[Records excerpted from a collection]
------------------------------

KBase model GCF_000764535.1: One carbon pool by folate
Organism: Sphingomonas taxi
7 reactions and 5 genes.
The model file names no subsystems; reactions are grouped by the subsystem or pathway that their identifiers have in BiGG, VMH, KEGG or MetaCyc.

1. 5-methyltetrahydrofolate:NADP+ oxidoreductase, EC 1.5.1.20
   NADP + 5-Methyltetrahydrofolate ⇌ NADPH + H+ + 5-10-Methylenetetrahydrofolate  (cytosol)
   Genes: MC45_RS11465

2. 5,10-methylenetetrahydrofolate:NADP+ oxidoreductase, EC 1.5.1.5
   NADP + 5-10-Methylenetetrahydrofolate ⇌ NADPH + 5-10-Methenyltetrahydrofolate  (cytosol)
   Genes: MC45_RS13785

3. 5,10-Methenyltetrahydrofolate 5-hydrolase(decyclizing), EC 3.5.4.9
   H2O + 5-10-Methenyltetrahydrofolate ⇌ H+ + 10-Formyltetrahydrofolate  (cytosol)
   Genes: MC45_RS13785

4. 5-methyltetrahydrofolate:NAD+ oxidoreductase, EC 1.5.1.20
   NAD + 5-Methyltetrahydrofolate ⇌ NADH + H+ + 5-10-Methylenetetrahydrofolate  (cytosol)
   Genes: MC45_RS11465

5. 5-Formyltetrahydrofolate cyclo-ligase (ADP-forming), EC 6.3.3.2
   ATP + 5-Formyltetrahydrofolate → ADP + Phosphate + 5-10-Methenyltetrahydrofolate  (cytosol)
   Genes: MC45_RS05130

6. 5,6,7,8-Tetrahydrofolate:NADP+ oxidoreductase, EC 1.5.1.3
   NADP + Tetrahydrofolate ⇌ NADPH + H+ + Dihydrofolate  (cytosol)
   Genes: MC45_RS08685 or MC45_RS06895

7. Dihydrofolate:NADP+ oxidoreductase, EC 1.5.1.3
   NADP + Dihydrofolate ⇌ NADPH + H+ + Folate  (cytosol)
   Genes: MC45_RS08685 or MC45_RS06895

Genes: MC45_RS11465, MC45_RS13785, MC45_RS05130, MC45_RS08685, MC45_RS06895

------------------------------

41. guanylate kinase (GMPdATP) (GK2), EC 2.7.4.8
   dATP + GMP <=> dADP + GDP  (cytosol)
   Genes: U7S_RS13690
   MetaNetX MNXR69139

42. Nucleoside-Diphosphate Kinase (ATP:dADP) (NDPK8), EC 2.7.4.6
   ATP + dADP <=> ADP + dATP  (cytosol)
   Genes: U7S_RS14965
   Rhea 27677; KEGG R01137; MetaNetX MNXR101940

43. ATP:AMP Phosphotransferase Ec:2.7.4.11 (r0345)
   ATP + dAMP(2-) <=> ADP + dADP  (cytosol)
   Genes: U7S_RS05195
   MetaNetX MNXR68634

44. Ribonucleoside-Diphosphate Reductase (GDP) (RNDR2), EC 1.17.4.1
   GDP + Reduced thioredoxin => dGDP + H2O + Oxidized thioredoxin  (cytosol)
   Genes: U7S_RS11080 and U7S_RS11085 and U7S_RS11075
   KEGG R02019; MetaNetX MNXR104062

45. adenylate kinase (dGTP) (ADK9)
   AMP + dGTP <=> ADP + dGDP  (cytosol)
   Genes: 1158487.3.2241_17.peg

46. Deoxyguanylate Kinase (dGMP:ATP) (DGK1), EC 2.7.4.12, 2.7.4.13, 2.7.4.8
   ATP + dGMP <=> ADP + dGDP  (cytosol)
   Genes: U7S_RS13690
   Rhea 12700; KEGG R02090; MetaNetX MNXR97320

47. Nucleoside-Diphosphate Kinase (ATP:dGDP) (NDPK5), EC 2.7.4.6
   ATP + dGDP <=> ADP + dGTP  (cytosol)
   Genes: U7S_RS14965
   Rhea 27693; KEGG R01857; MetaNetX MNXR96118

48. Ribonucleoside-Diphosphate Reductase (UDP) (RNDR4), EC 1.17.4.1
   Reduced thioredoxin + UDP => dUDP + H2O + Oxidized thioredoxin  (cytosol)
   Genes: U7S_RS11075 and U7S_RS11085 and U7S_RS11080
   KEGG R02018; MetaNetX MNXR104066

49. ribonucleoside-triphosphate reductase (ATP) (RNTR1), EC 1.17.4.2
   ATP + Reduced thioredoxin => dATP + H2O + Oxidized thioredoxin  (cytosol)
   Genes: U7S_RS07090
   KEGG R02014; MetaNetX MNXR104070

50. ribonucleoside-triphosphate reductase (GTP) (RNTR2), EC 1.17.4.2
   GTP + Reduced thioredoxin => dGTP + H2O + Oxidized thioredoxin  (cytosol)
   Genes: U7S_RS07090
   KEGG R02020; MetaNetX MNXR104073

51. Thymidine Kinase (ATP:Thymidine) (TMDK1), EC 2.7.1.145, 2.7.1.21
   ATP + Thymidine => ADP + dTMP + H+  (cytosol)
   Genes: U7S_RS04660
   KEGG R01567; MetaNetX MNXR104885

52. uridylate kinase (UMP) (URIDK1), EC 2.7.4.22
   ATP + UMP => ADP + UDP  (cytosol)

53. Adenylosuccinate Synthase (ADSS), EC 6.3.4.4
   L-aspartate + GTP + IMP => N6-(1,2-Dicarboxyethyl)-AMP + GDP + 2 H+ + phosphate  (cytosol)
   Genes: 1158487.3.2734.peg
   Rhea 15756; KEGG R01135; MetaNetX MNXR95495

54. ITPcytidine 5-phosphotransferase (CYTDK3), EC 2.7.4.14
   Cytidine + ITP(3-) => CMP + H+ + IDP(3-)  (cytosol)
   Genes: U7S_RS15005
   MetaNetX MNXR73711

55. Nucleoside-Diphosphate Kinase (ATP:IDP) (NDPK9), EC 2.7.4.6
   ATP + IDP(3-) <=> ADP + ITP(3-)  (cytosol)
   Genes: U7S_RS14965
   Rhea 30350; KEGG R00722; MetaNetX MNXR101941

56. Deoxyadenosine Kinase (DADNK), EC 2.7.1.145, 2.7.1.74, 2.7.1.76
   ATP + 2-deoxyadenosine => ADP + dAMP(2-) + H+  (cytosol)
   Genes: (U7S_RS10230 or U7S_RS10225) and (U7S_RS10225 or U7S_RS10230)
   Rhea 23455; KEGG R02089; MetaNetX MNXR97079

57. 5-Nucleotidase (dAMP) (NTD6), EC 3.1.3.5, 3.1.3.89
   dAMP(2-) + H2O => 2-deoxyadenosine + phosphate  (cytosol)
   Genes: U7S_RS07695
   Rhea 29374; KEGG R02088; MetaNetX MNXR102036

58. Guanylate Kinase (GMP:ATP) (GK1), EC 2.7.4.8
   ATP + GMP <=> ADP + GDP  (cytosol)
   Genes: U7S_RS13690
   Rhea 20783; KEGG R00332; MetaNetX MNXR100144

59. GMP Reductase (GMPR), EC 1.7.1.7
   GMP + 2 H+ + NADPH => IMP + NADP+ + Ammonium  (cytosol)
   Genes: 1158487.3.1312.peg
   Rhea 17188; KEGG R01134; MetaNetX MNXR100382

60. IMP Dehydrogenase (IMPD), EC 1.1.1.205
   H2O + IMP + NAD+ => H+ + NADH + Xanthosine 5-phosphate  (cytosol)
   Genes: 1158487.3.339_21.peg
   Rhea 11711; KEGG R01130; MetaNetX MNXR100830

------------------------------

* What to produce *
The answer must be every line from the entries above that holds the string "Oxidized".

* Reply *
   GDP + Reduced thioredoxin => dGDP + H2O + Oxidized thioredoxin  (cytosol)
   Reduced thioredoxin + UDP => dUDP + H2O + Oxidized thioredoxin  (cytosol)
   ATP + Reduced thioredoxin => dATP + H2O + Oxidized thioredoxin  (cytosol)
   GTP + Reduced thioredoxin => dGTP + H2O + Oxidized thioredoxin  (cytosol)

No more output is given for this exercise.